◆ **Assignment**
Please print every line of the material below exactly.

◆ **Data provided**
A KEGG organism pathway
Organism: Yersinia pestis 91001 (biovar Microtus) (Prokaryotes > Bacteria > Enterobacteria > Yersinia)

Genes
  mutT6 (YP_2872): NTP pyrophosphohydrolases including oxidative damage repair enzymes [K08311; EC 3.6.1.-]
  rne (YP_2263): ribonuclease E [K08300; EC 3.1.26.12]
  rhlB (YP_3176): putative DEAD-box helicase [K03732; EC 5.6.2.7]
  eno (YP_0310): enolase [K01689; EC 4.2.1.11]
  pnp (YP_0593): polyribonucleotide nucleotidyltransferase [K00962; EC 2.7.7.8]
  srmB1 (YP_0973): Superfamily II DNA and RNA helicases [K11927; EC 5.6.2.7]
  rnr (YP_0536): ribonuclease R [K12573; EC 3.1.13.1]
  deaD (YP_0595): inducible ATP-independent RNA helicase [K05592; EC 5.6.2.7]
  recQ (YP_3215): ATP-dependent DNA helicase [K03654; EC 5.6.2.4]
  rho (YP_3178): transcription termination factor [K03628]
  pfkA (YP_0080): 6-phosphofructokinase [K00850; EC 2.7.1.11]
  dnaK2 (YP_3712): chaperone protein DnaK [K04043]
  groEL (YP_0506): 60 kDa chaperonin [K04077; EC 5.6.1.7]
  ymr (YP_0529): multiple regulator [K03666]
  ppk (YP_2703): polyphosphate kinase [K00937; EC 2.7.4.1]
  pcnB (YP_0286): poly(A) polymerase [K00970; EC 2.7.7.19]

This pathway is RNA degradation - Yersinia pestis 91001 (biovar Microtus).
KEGG pathway ypm03018
Class: Genetic Information Processing > Folding, sorting and degradation
Aminobenzoate degradation in Methylobacillus flagellatus (strain KT / ATCC 51484 / DSM 6875)
Subsystem of Path2Models BMID000000141956, a genome-scale metabolic model of Methylobacillus flagellatus (strain KT / ATCC 51484 / DSM 6875). It holds 6 reactions and 7 genes.
The model assigns no subsystems; reactions are grouped by the KEGG pathway of their KEGG reaction. Arrows are two-way because the pipeline did not curate directions.

1. R06851, EC 1.14.13.-
   H2O + NADP(+) + benzene-1,2,4-triol ⇌ H(+) + hydroquinone + dioxygen + NADPH  (intracellular)
   Genes: Mfla_1784 or Mfla_2144
   KEGG R06851

2. 4-Nitrophenyl phosphate phosphohydrolase, EC 3.1.3.1, 3.1.3.2, 3.1.3.41
   H2O + 4-nitrophenyl phosphate ⇌ H(+) + 4-nitrophenolate + phosphate  (intracellular)
   Genes: Mfla_0451 or Mfla_1206
   KEGG R03024

3. Nitrile aminohydrolase, EC 3.5.5.1, 3.5.5.5, 3.5.5.7
   2 H2O + benzonitrile ⇌ NH4(+) + benzoate  (intracellular)
   Genes: Mfla_1745
   KEGG R05591

4. Acylamide aminohydrolase, EC 3.5.1.13, 3.5.1.4, 3.5.5.1
   H2O + benzamide ⇌ NH4(+) + benzoate  (intracellular)
   Genes: Mfla_0463
   KEGG R05590

5. R05420, EC 3.1.1.-, 3.1.1.92
   H2O + 4-sulfomuconolactone ⇌ H(+) + maleylacetate + HSO(3)(-)  (intracellular)
   Genes: Mfla_0746
   KEGG R05420

6. (S)-3-Hydroxybutanoyl-CoA hydro-lyase, EC 4.2.1.-, 4.2.1.116, 4.2.1.17, 4.2.1.55
   H2O + crotonoyl-CoA(4-) ⇌ (S)-3-hydroxybutanoyl-CoA(4-)  (intracellular)
   KEGG R03026

Genes: Mfla_1784, Mfla_2144, Mfla_0451, Mfla_1206, Mfla_1745, Mfla_0463, Mfla_0746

◆ **Exercise output**
A KEGG organism pathway
Organism: Yersinia pestis 91001 (biovar Microtus) (Prokaryotes > Bacteria > Enterobacteria > Yersinia)

Genes
  mutT6 (YP_2872): NTP pyrophosphohydrolases including oxidative damage repair enzymes [K08311; EC 3.6.1.-]
  rne (YP_2263): ribonuclease E [K08300; EC 3.1.26.12]
  rhlB (YP_3176): putative DEAD-box helicase [K03732; EC 5.6.2.7]
  eno (YP_0310): enolase [K01689; EC 4.2.1.11]
  pnp (YP_0593): polyribonucleotide nucleotidyltransferase [K00962; EC 2.7.7.8]
  srmB1 (YP_0973): Superfamily II DNA and RNA helicases [K11927; EC 5.6.2.7]
  rnr (YP_0536): ribonuclease R [K12573; EC 3.1.13.1]
  deaD (YP_0595): inducible ATP-independent RNA helicase [K05592; EC 5.6.2.7]
  recQ (YP_3215): ATP-dependent DNA helicase [K03654; EC 5.6.2.4]
  rho (YP_3178): transcription termination factor [K03628]
  pfkA (YP_0080): 6-phosphofructokinase [K00850; EC 2.7.1.11]
  dnaK2 (YP_3712): chaperone protein DnaK [K04043]
  groEL (YP_0506): 60 kDa chaperonin [K04077; EC 5.6.1.7]
  ymr (YP_0529): multiple regulator [K03666]
  ppk (YP_2703): polyphosphate kinase [K00937; EC 2.7.4.1]
  pcnB (YP_0286): poly(A) polymerase [K00970; EC 2.7.7.19]

This pathway is RNA degradation - Yersinia pestis 91001 (biovar Microtus).
KEGG pathway ypm03018
Class: Genetic Information Processing > Folding, sorting and degradation
Aminobenzoate degradation in Methylobacillus flagellatus (strain KT / ATCC 51484 / DSM 6875)
Subsystem of Path2Models BMID000000141956, a genome-scale metabolic model of Methylobacillus flagellatus (strain KT / ATCC 51484 / DSM 6875). It holds 6 reactions and 7 genes.
The model assigns no subsystems; reactions are grouped by the KEGG pathway of their KEGG reaction. Arrows are two-way because the pipeline did not curate directions.

1. R06851, EC 1.14.13.-
   H2O + NADP(+) + benzene-1,2,4-triol ⇌ H(+) + hydroquinone + dioxygen + NADPH  (intracellular)
   Genes: Mfla_1784 or Mfla_2144
   KEGG R06851

2. 4-Nitrophenyl phosphate phosphohydrolase, EC 3.1.3.1, 3.1.3.2, 3.1.3.41
   H2O + 4-nitrophenyl phosphate ⇌ H(+) + 4-nitrophenolate + phosphate  (intracellular)
   Genes: Mfla_0451 or Mfla_1206
   KEGG R03024

3. Nitrile aminohydrolase, EC 3.5.5.1, 3.5.5.5, 3.5.5.7
   2 H2O + benzonitrile ⇌ NH4(+) + benzoate  (intracellular)
   Genes: Mfla_1745
   KEGG R05591

4. Acylamide aminohydrolase, EC 3.5.1.13, 3.5.1.4, 3.5.5.1
   H2O + benzamide ⇌ NH4(+) + benzoate  (intracellular)
   Genes: Mfla_0463
   KEGG R05590

5. R05420, EC 3.1.1.-, 3.1.1.92
   H2O + 4-sulfomuconolactone ⇌ H(+) + maleylacetate + HSO(3)(-)  (intracellular)
   Genes: Mfla_0746
   KEGG R05420

6. (S)-3-Hydroxybutanoyl-CoA hydro-lyase, EC 4.2.1.-, 4.2.1.116, 4.2.1.17, 4.2.1.55
   H2O + crotonoyl-CoA(4-) ⇌ (S)-3-hydroxybutanoyl-CoA(4-)  (intracellular)
   KEGG R03026

Genes: Mfla_1784, Mfla_2144, Mfla_0451, Mfla_1206, Mfla_1745, Mfla_0463, Mfla_0746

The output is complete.